Nothing but the lines from the start of the entries through the line containing "H2O + (S)-2-Haloacid" should appear in the answer, each given exactly.

**** The data

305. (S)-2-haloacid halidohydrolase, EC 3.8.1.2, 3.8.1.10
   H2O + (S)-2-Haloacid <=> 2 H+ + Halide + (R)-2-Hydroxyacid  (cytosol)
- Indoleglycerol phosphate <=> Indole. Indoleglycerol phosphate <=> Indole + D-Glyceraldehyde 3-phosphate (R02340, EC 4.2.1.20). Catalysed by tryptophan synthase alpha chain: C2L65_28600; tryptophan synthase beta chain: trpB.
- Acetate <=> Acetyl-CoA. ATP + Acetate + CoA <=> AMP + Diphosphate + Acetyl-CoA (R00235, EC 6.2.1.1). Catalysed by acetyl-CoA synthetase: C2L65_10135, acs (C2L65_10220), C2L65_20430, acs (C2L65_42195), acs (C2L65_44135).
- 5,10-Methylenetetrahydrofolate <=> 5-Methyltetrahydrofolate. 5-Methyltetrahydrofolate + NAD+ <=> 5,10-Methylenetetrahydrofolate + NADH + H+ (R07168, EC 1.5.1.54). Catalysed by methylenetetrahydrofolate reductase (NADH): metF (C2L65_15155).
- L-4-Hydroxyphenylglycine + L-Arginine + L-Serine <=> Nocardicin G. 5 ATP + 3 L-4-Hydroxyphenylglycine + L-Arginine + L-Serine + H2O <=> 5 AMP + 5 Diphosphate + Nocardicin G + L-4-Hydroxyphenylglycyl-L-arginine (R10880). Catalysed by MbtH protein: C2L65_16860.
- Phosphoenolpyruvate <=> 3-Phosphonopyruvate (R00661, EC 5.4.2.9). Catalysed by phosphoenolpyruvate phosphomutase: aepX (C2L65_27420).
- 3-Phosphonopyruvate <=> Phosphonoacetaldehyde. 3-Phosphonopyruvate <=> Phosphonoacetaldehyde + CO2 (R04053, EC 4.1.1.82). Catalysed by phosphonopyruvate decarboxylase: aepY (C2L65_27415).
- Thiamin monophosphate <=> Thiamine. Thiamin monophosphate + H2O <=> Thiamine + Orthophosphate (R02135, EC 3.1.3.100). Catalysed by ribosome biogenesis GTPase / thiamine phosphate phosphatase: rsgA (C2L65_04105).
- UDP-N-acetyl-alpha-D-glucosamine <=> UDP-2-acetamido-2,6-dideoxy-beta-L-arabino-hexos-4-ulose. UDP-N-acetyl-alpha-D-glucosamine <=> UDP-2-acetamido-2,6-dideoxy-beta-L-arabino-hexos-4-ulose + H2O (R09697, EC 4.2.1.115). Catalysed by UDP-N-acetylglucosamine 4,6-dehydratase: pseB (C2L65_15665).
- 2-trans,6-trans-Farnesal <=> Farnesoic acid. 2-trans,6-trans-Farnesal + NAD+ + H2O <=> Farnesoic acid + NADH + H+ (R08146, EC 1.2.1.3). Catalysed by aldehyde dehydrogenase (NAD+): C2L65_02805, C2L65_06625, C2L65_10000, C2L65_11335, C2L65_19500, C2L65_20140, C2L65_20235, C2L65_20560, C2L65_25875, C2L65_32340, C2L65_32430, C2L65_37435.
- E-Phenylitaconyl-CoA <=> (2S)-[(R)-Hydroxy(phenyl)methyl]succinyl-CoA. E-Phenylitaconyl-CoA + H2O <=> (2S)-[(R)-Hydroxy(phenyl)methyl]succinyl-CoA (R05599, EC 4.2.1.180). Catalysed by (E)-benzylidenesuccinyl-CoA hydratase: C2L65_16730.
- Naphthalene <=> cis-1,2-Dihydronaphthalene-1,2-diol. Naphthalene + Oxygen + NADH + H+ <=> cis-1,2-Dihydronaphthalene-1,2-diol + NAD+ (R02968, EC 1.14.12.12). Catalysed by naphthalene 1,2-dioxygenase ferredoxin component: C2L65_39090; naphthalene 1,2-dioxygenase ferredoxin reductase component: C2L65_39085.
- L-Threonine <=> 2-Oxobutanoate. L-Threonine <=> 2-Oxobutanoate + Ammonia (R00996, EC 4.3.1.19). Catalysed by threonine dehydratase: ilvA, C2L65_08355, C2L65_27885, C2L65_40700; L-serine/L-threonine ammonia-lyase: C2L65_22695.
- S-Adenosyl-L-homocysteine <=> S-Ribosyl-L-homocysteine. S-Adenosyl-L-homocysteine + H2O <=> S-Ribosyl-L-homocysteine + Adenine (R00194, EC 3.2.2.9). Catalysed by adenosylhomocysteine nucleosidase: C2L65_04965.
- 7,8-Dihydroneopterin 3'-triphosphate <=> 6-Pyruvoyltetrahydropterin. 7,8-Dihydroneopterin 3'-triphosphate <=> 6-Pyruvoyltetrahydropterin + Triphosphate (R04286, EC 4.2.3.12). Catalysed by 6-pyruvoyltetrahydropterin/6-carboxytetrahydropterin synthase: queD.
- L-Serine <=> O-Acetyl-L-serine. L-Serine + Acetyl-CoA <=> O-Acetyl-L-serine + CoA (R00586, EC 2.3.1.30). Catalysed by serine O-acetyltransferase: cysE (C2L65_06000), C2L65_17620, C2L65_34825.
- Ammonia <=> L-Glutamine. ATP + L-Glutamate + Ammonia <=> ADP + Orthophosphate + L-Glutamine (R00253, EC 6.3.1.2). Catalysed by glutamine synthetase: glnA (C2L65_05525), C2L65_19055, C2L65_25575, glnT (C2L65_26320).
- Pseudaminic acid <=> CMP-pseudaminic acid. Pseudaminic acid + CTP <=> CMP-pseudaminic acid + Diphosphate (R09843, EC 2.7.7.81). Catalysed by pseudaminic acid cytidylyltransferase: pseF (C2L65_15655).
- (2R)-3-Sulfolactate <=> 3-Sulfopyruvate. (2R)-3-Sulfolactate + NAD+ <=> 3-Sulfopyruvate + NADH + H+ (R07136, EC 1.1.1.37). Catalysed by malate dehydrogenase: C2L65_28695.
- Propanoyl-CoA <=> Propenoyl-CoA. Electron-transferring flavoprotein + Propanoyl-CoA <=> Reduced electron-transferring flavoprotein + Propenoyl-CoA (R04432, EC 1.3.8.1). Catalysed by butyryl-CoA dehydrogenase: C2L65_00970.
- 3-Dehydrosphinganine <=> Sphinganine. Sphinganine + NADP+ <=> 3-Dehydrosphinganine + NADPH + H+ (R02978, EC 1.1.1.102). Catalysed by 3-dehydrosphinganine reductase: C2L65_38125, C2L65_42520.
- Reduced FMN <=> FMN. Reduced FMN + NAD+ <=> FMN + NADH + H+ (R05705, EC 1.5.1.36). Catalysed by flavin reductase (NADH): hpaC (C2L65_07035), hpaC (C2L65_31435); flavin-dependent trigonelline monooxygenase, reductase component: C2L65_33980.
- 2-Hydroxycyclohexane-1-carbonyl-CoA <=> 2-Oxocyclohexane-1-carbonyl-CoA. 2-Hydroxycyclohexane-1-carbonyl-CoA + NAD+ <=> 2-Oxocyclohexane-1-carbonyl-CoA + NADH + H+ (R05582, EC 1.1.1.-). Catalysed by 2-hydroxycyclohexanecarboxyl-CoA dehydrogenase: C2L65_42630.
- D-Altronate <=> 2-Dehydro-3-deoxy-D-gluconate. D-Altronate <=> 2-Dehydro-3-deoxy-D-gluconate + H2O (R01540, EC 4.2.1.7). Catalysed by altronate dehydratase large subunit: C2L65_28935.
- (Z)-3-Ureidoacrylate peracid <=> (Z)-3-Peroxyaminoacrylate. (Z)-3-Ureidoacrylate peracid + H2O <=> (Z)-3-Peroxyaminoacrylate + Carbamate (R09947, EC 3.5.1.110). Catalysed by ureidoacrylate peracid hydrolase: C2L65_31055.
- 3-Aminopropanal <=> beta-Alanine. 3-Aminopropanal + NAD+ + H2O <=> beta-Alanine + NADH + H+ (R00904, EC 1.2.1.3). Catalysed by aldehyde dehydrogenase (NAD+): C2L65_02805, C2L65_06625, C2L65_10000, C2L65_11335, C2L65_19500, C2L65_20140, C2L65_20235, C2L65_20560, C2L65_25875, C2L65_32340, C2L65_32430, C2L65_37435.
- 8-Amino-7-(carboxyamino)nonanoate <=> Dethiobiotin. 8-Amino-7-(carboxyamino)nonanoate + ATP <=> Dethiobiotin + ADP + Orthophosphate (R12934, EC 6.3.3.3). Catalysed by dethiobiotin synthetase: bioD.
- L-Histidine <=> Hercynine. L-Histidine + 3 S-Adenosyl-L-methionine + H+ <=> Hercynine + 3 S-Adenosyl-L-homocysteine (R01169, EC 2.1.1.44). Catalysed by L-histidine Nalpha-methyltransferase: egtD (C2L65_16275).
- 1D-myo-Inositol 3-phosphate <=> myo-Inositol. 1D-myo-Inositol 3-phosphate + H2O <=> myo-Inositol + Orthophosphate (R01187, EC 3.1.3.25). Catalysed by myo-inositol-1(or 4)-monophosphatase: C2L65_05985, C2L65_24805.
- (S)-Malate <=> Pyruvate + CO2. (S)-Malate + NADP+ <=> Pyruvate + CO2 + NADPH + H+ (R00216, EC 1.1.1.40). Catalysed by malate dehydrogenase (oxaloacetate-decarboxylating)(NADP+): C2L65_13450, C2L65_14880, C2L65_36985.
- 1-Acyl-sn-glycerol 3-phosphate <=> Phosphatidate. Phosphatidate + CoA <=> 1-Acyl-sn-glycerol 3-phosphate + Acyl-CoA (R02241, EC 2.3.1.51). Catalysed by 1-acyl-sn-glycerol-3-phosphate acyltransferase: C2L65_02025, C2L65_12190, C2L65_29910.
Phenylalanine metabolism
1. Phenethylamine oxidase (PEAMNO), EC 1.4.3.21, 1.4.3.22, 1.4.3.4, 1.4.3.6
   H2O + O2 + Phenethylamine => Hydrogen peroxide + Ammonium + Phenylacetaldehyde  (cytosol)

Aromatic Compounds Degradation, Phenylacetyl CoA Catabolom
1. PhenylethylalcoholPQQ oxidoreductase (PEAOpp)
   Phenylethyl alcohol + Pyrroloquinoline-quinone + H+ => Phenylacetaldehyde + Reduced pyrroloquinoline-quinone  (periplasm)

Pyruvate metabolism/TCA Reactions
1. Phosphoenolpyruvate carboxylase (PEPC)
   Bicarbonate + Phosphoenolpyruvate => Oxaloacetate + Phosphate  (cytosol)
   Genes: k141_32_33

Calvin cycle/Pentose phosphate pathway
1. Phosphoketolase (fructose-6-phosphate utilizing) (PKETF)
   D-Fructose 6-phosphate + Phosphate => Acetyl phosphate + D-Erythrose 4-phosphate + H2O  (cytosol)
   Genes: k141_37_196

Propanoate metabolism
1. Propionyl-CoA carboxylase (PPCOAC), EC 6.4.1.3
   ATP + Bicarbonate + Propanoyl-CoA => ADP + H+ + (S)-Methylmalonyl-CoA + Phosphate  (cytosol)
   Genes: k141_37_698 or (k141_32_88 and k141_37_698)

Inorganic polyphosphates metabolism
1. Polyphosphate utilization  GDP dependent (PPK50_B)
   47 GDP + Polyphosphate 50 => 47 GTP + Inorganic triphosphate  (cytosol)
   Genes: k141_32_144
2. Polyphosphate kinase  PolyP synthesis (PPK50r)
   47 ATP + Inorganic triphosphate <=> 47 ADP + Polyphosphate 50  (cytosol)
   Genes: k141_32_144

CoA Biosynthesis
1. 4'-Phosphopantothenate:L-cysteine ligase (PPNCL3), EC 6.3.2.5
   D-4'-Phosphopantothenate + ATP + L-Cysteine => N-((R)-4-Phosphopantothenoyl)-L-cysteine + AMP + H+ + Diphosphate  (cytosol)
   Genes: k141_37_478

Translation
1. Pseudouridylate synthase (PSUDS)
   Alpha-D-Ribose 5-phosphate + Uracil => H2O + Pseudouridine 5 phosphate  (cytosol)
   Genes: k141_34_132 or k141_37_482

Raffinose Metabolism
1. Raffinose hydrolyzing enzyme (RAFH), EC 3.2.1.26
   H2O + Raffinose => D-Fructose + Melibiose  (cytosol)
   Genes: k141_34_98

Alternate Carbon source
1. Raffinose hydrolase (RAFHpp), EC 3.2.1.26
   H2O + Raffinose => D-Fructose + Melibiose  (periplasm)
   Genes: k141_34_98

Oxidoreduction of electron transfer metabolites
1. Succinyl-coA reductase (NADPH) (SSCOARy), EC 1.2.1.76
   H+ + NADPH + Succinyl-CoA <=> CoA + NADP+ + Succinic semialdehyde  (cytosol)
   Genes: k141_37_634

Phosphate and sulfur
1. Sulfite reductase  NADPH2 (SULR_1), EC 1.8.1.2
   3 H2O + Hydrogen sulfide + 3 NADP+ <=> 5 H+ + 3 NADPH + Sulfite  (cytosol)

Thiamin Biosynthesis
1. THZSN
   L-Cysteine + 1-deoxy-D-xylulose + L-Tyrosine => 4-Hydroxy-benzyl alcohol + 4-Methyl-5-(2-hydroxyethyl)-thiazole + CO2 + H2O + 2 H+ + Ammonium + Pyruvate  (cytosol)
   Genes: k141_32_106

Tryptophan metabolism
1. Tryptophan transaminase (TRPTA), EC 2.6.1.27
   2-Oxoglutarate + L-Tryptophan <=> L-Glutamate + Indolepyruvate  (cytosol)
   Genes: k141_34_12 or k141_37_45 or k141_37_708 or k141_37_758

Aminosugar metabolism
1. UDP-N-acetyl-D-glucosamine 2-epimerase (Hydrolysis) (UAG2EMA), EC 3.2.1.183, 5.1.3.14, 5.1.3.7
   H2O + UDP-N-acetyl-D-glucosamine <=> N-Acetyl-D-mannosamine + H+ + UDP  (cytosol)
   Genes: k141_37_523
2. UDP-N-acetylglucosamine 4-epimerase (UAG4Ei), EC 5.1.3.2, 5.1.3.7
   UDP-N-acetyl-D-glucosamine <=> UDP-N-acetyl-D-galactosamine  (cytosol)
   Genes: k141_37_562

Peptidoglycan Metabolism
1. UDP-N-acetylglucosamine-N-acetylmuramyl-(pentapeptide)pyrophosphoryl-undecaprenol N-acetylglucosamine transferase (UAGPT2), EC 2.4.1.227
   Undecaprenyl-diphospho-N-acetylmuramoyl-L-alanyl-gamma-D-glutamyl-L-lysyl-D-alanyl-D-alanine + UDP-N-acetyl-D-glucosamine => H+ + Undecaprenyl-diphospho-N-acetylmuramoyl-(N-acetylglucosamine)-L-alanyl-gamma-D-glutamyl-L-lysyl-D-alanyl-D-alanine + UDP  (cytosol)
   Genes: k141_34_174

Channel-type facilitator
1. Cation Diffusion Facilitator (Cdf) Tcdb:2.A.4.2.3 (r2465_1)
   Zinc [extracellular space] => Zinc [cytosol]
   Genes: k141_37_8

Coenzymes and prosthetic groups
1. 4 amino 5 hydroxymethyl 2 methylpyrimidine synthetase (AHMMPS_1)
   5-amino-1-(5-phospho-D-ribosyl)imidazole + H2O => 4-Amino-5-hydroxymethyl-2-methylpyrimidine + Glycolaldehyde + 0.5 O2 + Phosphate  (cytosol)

********

● **Exercise solution**:
305. (S)-2-haloacid halidohydrolase, EC 3.8.1.2, 3.8.1.10
   H2O + (S)-2-Haloacid <=> 2 H+ + Halide + (R)-2-Hydroxyacid  (cytosol)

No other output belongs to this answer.